Goal of the exercise: Would you write out all of the records that follow, exactly as they stand?

[Collected data entries]
Organism: Homo sapiens
Source: Harmonizome dataset Carcinogenome Chemical Perturbation Carcinogenicity Signatures
Set type: small molecule perturbation
Association: gene-small molecule perturbation associations by differential expression of gene following small molecule perturbation
Measurement: gene expression by L1000 assay

Increased expression (21):
NUDT9, RXYLT1, HERC6, ATP11B, CHN1, NOTCH1, ABHD6, CHMP6, NOL3, MAP7, GATA2, GFOD1, CREB1, SSBP2, MELK, EVL, CD40, BZW2, RALGDS, PLS1, PLSCR3

Decreased expression (21):
HSD17B11, SLC35F2, CAB39, GDF15, PKIG, DNAJA3, LDHD, PCNA, OXA1L, S100A4, CCNB2, TARBP1, GNAS, TXNDC9, LSM5, HMGCS1, ZW10, EAPP, GMFG, PCK2, CASP7

Set: CRCGN013_HEPG2_24H:O07
isobutyraldehyde 40.8 um perturbation at 24 h in HEPG2 (Carcinogenome)
Organism: Homo sapiens
Source: Enrichr library LINCS L1000 Chem Pert
Set type: genes differentially expressed after treatment with a drug or compound
Resource: https://clue.io/

Up-regulated or higher (37):
- AAGAB (alpha and gamma adaptin binding protein)
- ABCC8 (ATP binding cassette subfamily C member 8)
- ANXA11 (annexin A11)
- AQP1 (aquaporin 1 (Colton blood group))
- ASB4 (ankyrin repeat and SOCS box containing 4)
- CCND2 (cyclin D2)
- CD80 (CD80 molecule)
- CEP104 (centrosomal protein 104)
- CHIC2 (cysteine rich hydrophobic domain 2)
- CHMP6 (charged multivesicular body protein 6)
- CHRM2 (cholinergic receptor muscarinic 2)
- CNMD (chondromodulin)
- DAXX (death domain associated protein)
- DRAM1 (DNA damage regulated autophagy modulator 1)
- ELF5 (E74 like ETS transcription factor 5)
- FBXW10B (F-box and WD repeat domain containing 10B)
- GLP2R (glucagon like peptide 2 receptor)
- ITGA2B (integrin subunit alpha 2b)
- ITGB1BP1 (integrin subunit beta 1 binding protein 1)
- LYRM1 (LYR motif containing 1)
- MYL9 (myosin light chain 9)
- NPEPL1 (aminopeptidase like 1)
- NPRL3 (NPR3 like, GATOR1 complex subunit)
- ODR4 (odr-4 GPCR localization factor homolog)
- P4HA2 (prolyl 4-hydroxylase subunit alpha 2)
- PKLR (pyruvate kinase L/R)
- PTPN21 (protein tyrosine phosphatase non-receptor type 21)
- REEP4 (receptor accessory protein 4)
- RPA1 (replication protein A1)
- RREB1 (ras responsive element binding protein 1)
- SOS2 (SOS Ras/Rho guanine nucleotide exchange factor 2)
- SOX11 (SRY-box transcription factor 11)
- TAF1A (TATA-box binding protein associated factor, RNA polymerase I subunit A)
- TBC1D1 (TBC1 domain family member 1)
- TMCC1 (transmembrane and coiled-coil domain family 1)
- WNT7A (Wnt family member 7A)
- WSB2 (WD repeat and SOCS box containing 2)

Down-regulated or lower (26):
- RACK1 (receptor for activated C kinase 1)
- CXCR5 (C-X-C motif chemokine receptor 5)
- IKBKB (inhibitor of nuclear factor kappa B kinase subunit beta)
- MYO10 (myosin X)
- BMAL1 (basic helix-loop-helix ARNT like 1)
- CXCL2 (C-X-C motif chemokine ligand 2)
- B3GNT3 (UDP-GlcNAc:betaGal beta-1,3-N-acetylglucosaminyltransferase 3)
- ATP7A (ATPase copper transporting alpha)
- AKT1 (AKT serine/threonine kinase 1)
- CDKN2D (cyclin dependent kinase inhibitor 2D)
- NFX1 (nuclear transcription factor, X-box binding 1)
- IFNA14 (interferon alpha 14)
- HNRNPL (heterogeneous nuclear ribonucleoprotein L)
- SMARCA4 (SWI/SNF related BAF chromatin remodeling complex subunit ATPase 4)
- ARHGAP11A (Rho GTPase activating protein 11A)
- ACSF2 (acyl-CoA synthetase family member 2)
- ATP2A3 (ATPase sarcoplasmic/endoplasmic reticulum Ca2+ transporting 3)
- CRYZ (crystallin zeta)
- HIF3A (hypoxia inducible factor 3 subunit alpha)
- SPTAN1 (spectrin alpha, non-erythrocytic 1)
- GNG5 (G protein subunit gamma 5)
- ADM (adrenomedullin)
- PGRMC1 (progesterone receptor membrane component 1)
- LAIR1 (leukocyte associated immunoglobulin like receptor 1)
- BRAP (BRCA1 associated protein)
- KIAA0319L (KIAA0319 like)

Set: CPC011 VCAP 24H-formoterol-10.0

Completed exercise:
Organism: Homo sapiens
Source: Harmonizome dataset Carcinogenome Chemical Perturbation Carcinogenicity Signatures
Set type: small molecule perturbation
Association: gene-small molecule perturbation associations by differential expression of gene following small molecule perturbation
Measurement: gene expression by L1000 assay

Increased expression (21):
NUDT9, RXYLT1, HERC6, ATP11B, CHN1, NOTCH1, ABHD6, CHMP6, NOL3, MAP7, GATA2, GFOD1, CREB1, SSBP2, MELK, EVL, CD40, BZW2, RALGDS, PLS1, PLSCR3

Decreased expression (21):
HSD17B11, SLC35F2, CAB39, GDF15, PKIG, DNAJA3, LDHD, PCNA, OXA1L, S100A4, CCNB2, TARBP1, GNAS, TXNDC9, LSM5, HMGCS1, ZW10, EAPP, GMFG, PCK2, CASP7

Set: CRCGN013_HEPG2_24H:O07
isobutyraldehyde 40.8 um perturbation at 24 h in HEPG2 (Carcinogenome)
Organism: Homo sapiens
Source: Enrichr library LINCS L1000 Chem Pert
Set type: genes differentially expressed after treatment with a drug or compound
Resource: https://clue.io/

Up-regulated or higher (37):
- AAGAB (alpha and gamma adaptin binding protein)
- ABCC8 (ATP binding cassette subfamily C member 8)
- ANXA11 (annexin A11)
- AQP1 (aquaporin 1 (Colton blood group))
- ASB4 (ankyrin repeat and SOCS box containing 4)
- CCND2 (cyclin D2)
- CD80 (CD80 molecule)
- CEP104 (centrosomal protein 104)
- CHIC2 (cysteine rich hydrophobic domain 2)
- CHMP6 (charged multivesicular body protein 6)
- CHRM2 (cholinergic receptor muscarinic 2)
- CNMD (chondromodulin)
- DAXX (death domain associated protein)
- DRAM1 (DNA damage regulated autophagy modulator 1)
- ELF5 (E74 like ETS transcription factor 5)
- FBXW10B (F-box and WD repeat domain containing 10B)
- GLP2R (glucagon like peptide 2 receptor)
- ITGA2B (integrin subunit alpha 2b)
- ITGB1BP1 (integrin subunit beta 1 binding protein 1)
- LYRM1 (LYR motif containing 1)
- MYL9 (myosin light chain 9)
- NPEPL1 (aminopeptidase like 1)
- NPRL3 (NPR3 like, GATOR1 complex subunit)
- ODR4 (odr-4 GPCR localization factor homolog)
- P4HA2 (prolyl 4-hydroxylase subunit alpha 2)
- PKLR (pyruvate kinase L/R)
- PTPN21 (protein tyrosine phosphatase non-receptor type 21)
- REEP4 (receptor accessory protein 4)
- RPA1 (replication protein A1)
- RREB1 (ras responsive element binding protein 1)
- SOS2 (SOS Ras/Rho guanine nucleotide exchange factor 2)
- SOX11 (SRY-box transcription factor 11)
- TAF1A (TATA-box binding protein associated factor, RNA polymerase I subunit A)
- TBC1D1 (TBC1 domain family member 1)
- TMCC1 (transmembrane and coiled-coil domain family 1)
- WNT7A (Wnt family member 7A)
- WSB2 (WD repeat and SOCS box containing 2)

Down-regulated or lower (26):
- RACK1 (receptor for activated C kinase 1)
- CXCR5 (C-X-C motif chemokine receptor 5)
- IKBKB (inhibitor of nuclear factor kappa B kinase subunit beta)
- MYO10 (myosin X)
- BMAL1 (basic helix-loop-helix ARNT like 1)
- CXCL2 (C-X-C motif chemokine ligand 2)
- B3GNT3 (UDP-GlcNAc:betaGal beta-1,3-N-acetylglucosaminyltransferase 3)
- ATP7A (ATPase copper transporting alpha)
- AKT1 (AKT serine/threonine kinase 1)
- CDKN2D (cyclin dependent kinase inhibitor 2D)
- NFX1 (nuclear transcription factor, X-box binding 1)
- IFNA14 (interferon alpha 14)
- HNRNPL (heterogeneous nuclear ribonucleoprotein L)
- SMARCA4 (SWI/SNF related BAF chromatin remodeling complex subunit ATPase 4)
- ARHGAP11A (Rho GTPase activating protein 11A)
- ACSF2 (acyl-CoA synthetase family member 2)
- ATP2A3 (ATPase sarcoplasmic/endoplasmic reticulum Ca2+ transporting 3)
- CRYZ (crystallin zeta)
- HIF3A (hypoxia inducible factor 3 subunit alpha)
- SPTAN1 (spectrin alpha, non-erythrocytic 1)
- GNG5 (G protein subunit gamma 5)
- ADM (adrenomedullin)
- PGRMC1 (progesterone receptor membrane component 1)
- LAIR1 (leukocyte associated immunoglobulin like receptor 1)
- BRAP (BRCA1 associated protein)
- KIAA0319L (KIAA0319 like)

Set: CPC011 VCAP 24H-formoterol-10.0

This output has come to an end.